I’m sensing a pattern, here: To LaPierre and the N.R.A., literal violence is less of a problem than fictional descriptions of violence; and devices whose only purpose is to kill, maim, and destroy are less of a problem than depictions of their use, especially made-up ones, with those that critically analyze their consequences, I assume, being the worst.

Ironically, LaPierre’s complaints about “fantasy violence” didn’t stop him from indulging in some violent fantasies of his own, even in the midst of his denunciations. I’m talking about the one we’ve heard before, where a courageous gun enthusiast sighs while drawing his katana concealed pistol, then calmly shoots the crazy guy indiscriminately spraying bullets at anything that moves, followed by everyone in the theater standing up and clapping.

Because when I think, “mentally unbalanced attacker who’s likely resigned to commit suicide already,” I also think, “guy who will probably be deterred by the prospect of his own death.”

This fantasy comes up anytime we have a situation like Sandy Hook or Aurora, but it rarely has any basis in reality, and when it does, the “courageous gun enthusiast” usually turns out to be like George Zimmerman.

The N.R.A. is an organization of terrified simpletons, with a black-and-white view of the world where everyone is either a “good guy with a gun,” or a “bad guy with a gun” – I’m not even exaggerating this last part, Wayne LaPierre said it in those exact words! They imagine themselves to be John McClane, and anyone else who isn’t his ex-wife-in-distress is Hans Gruber. The thought wouldn’t occur to them that they might be the “bad guys,” because to them, “good guys” are the ones who always make the right choice when acting primarily (or even solely) on emotion.

And what was their primary emotional response to the tragedy? Why, the same as the main conclusion of LaPierre’s speech: NOT ENOUGH GUNS, NEED MORE GUNS. Some of them were already in the throes of that response due to the shooting that preceded Sandy Hook on the other side of the country, in a mall in Portland, Oregon.

So when they got home, and heard about events in Connecticut, their minds immediately turned not to the victims, not to their own families or children, but once again to their guns, apparently forgetting they just hauled home an arsenal, like some kind of paranoid, violent Alzheimer’s patients with delusions of overthrowing the federal government.
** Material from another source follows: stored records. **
molybdopterin adenylyltransferase complex
Caenorhabditis elegans, Gene Ontology annotations

A heterotetrameric protein complex which adenylates two molecules of the sulfur carrier subunit of the molybdopterin cofactor synthase using ATP as part of molybdopterin cofactor (Moco) biosynthesis. In E. coli the subunits are MoeB and MoaD; in human the subunits are MOCS3 and MOCS2A. Moco biosynthesis and its constituent molecules are evolutionarily conserved.

Identifier: GO:1990133
Synonyms: molybdopterin cofactor (Moco) biosynthesis adenylyltransferase complex; MPT adenylyltransferase complex
Parent terms: is a adenylyltransferase complex; part of cytosol
Aspect: cellular component
Evidence codes: IBA biological aspect of ancestor

Genes annotated directly (1):
- moc-6 (Molybdopterin synthase sulfur carrier subunit): part of, IBA
DDX59, PRAME, EMILIN2, EXO1, REPS1, DOK3, NAA40, BCDIN3D-AS1, ATOSB, MAP2K1, OPRL1, C3, PCSK4, RCSD1, SMPD1, SYT6, MKNK2, POLR2A, AFG3L1P, NT5DC2, DRC7, UBE2F-SCLY, RAPGEFL1, DNAJB5, HADHB,
TNIP2, EVL, GSDME, ATG9A, ANKRD27, DHX40, RDH10, ICAM2, FZD5, CDK7, MAFF, ZNF689, PITPNM1, VGLL4, TGFB1, NEMP1, CDK15, IRX5, STIP1, UNC93B1, ENPP5, FURIN, ZC3H18, TMEM8B, AHR,
CRELD2, TPST1, BRD3OS, LHCGR, PTK2B, EAPP, APLP1, MMP12, IVL, PFKM, TMEM14B, BTS1, AP1B1, ZFP62, KDF1, MTMR4, FAM86B2, PIAS4, DHDDS, SHISA9, NUDT16L1, CACNA1E, HSD17B12, PSMB3, MYO1C,
B4GALT6, STX5, PPM1A, SLC38A3, NOL3, COMP, RAB40B, PPL, TSPO, CASC3, ITPR1, CAP1, POU3F3, MIR639, H2AC11, APOM, AAK1, UBASH3B, MME, GABPB1, ZFAND2B, MIR26B, KLK3, F2R, PIK3AP1,
CD2, BCL6, CRYBG1, IMMP2L, H2BC5, FLNB, LUC7L2, ZHX3, H4C11, STARD7-AS1, ICE2, ARHGEF9, MIR330, CLCN6, RTKN2, ATM, HEPH, EXD1, PCDH17, HMBS, KCNQ1OT1, VCP, VEZT, PADI1, BLOC1S6,
ENTPD5, WARS1, RAB2B, BABAM1, TMEM219, KLF8, CDKL2, WT1, HOXD12, TICAM1, RABGEF1, GSEC, SETDB1, NUFIP2, NAP1L4, DYNLT2, AGPAT1, UNC13B, ERVK13-1, GORAB, CD19, KANSL1-AS1, GAL3ST2, GPR18, GOT1,
CDC42BPG, BRPF3, CDHR2, DSC1, TNNC1, DNMBP, TYROBP, ITGB1BP1, YY1, KRT75, ANKRD11, MEIOB, SLC39A11, SBK2, AZIN1, CRTAM, SNORD79, CFAP91, EMSY, ZCCHC7, WDR6, PTPN6, SNORA28, RNF31, PDCD4,
GPT2, GADD45B, ACSS2, RBX1, FAM20B, WRN, GPR155, NUP188, CDKL3, DSG2, RNF11, EVI5L, PSMA5, PCGF2, FAM53A, IL3, SERPINI1, JPX, VPS51, HLCS, RNF208, FBXO33, ALDOA, RTL4, PAIP2B,
RIOK1, ZFAND6, REL-DT, TOR4A, BCL7C, TCN2, ODC1, STARD8, GRAP2, NFYC-AS1, RAI14, HMG20A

And so back to the gun stores they went, driving record sales of firearms and ammunition because this, this was just the opportunity Obama was waiting for to finally take their gerns!!!

This entry was posted on Friday, December 21st, 2012 at 11:49 pm and is filed under Cartoons & Commentary. You can follow any responses to this entry through the RSS 2.0 feed. You can leave a response, or trackback from your own site.
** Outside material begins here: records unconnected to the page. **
GO term: positive regulation of cellular response to oxidative stress
Species: Arabidopsis thaliana
Database: Gene Ontology annotations
Description: Any process that activates or increases the frequency, rate or extent of cellular response to oxidative stress.
Identifier: GO:1900409
Synonyms: up regulation of cellular response to oxidative stress; up-regulation of cellular response to oxidative stress; upregulation of cellular response to oxidative stress
Parent terms: is a positive regulation of cellular process; is a regulation of cellular response to oxidative stress; is a positive regulation of response to oxidative stress
Regulates: positively regulates cellular response to oxidative stress
Aspect: biological process
Evidence codes: IDA direct assay

Genes annotated directly (2):
- DJ1A (Class I glutamine amidotransferase-like superfamily protein): involved in, IDA PMID:20406884
- NAC13 (NAC domain protein 13): involved in, IDA PMID:24045019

One Response to “Priorities”

In a sense, I think LaPierre’s speech was pretty brilliant. I mean, yes, practically everything he said was insane, deceptive at best, and blatant lying at worst, but I think that was the point. It wasn’t about convincing anyone about anything. It was merely changing the topic. People were talking about gun control, so he simply changes the topic to the old “violence in the media causes real violence!” Basically disproven time and time again? Yes. A cheap tactic? Yes. Will it fail to convince anyone with any understanding of statistics or any familiarity with the subjects? Yes. But does it distract people from the real issues? Yes.